Please check my complete answer regarding this issue in this similar thread
Upvotes: 1
Reputation: 1
Yah, This problem you are currently facing because of older django version Or Complexly to write "Depreciation"
> {{% load staticfiles %} or {% load admin_static %}, {% load
> admin_static %}}
change with
{% load static %}
Get to The Point.. JUst SImply Perform These Replace All These from YOur BAse.html/or Any type Of HTML
Upvotes: -2
Reputation: 121
you have to manually stop the development server and start it again, so Django can identify the new template tags
Upvotes: 11
Reputation: 1
at first stop the server.remove/cut the code from templatetags/tag.py and rewrite/paste it.then run the server.it worked for me
Upvotes: -1
Reputation: 15610
In case it helps someone, the issue in my case was that I was using quotes when trying to load the tag(s)
{% load 'my_templatetag' %} <!-- incorrect -->
instead of
{% load my_templatetag %} <!-- correct -->
Note: extends
needs quotes around the filename but not load
Upvotes: 3
Reputation: 1917
In my case the problem was, I was using {% load filter_method_name %}
I had to change to {% load filename %}
I then had to restart the server.
Upvotes: 29
Reputation: 99
I know this is a bit old, but I ran into the same problem today. I found the solution in the docs: https://docs.djangoproject.com/en/dev/howto/custom-template-tags/
The app should contain a templatetags directory, at the same level as models.py, views.py, etc. If this doesn’t already exist, create it - don’t forget the __init__.py file to ensure the directory is treated as a Python package.
Simply copying the __init__.py from another location into the new templatetag's directory sorted it out.
Upvotes: 1
Reputation: 1559
Where is 'my_templatetag.py' stored? It should be stored in a directory called 'templatetags' which is within the app.
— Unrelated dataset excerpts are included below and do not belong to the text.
Gene list: PMC3176306__F1
Species: Homo sapiens
Database: Harmonizome dataset PFOCR Pathway Figure Associations 2023
Description: New strategies in Prostate Cancer: targeting lipogenic pathways and the energy sensor AMPK (Pathway Figure Optical Character Recognition, )
Study: PMC3176306
Link: https://pfocr.wikipathways.org/figures/PMC3176306__F1.html
Set type: pathway

Genes (7):
ACLY, EIF4E, FASN, MTOR, RHEB, TSC1, TSC2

Please see: https://docs.djangoproject.com/en/dev/howto/custom-template-tags/ if that isn't the case.
Upvotes: 5
Reputation: 865
I am using Django 1.11, and I was having the same problem. Some of the answers here are right, but some things may be missing. Here is what I did:
Quoting a previous user:
Create a folder called "templatetags" at the same level as models.py and views.py in your application folder
Your application must be in the INSTALLED_APPS in settings.py
The templatetags folder must have init.py
But, before you re-start the Django server, add this to the file that contains the tags:
from django import template
register = template.Library()
Then you can re-start the server.
Upvotes: 5
Reputation: 563
you just cut/remove your code which written inside the (example templatetags/home.py) from home.py you remove your code and restart your server and again paste your code in home.py it will work.
Upvotes: 0
Reputation: 13
put my_templatetag.py inside app_name/templatetags then create init.py inside app_name/templatetags .. Then open terminal in project folder give command python manage.py shell
from app_name.templatetags import my_templatetag
Upvotes: 0
Reputation: 2891
Make sure you are not missing any of the following steps:
Create a folder called "templatetags" at the same level as models.py and views.py in your application folder
Your application must be in the INSTALLED_APPS in settings.py
The templatetags folder must have __init__.py
Restart the django server
Upvotes: 55
Reputation: 39
Restart the django server. It worked for me after setting the templatetag folder within the app and template_name.py in the templatetag folder.
Upvotes: 3
Reputation: 69725
Besides putting my_templatetag.py
inside app_name/templatetags
, make sure you restart the Django development server (or ensure it restarted itself) every time you modify template tags. If the server does not restart, Django won't register the tags.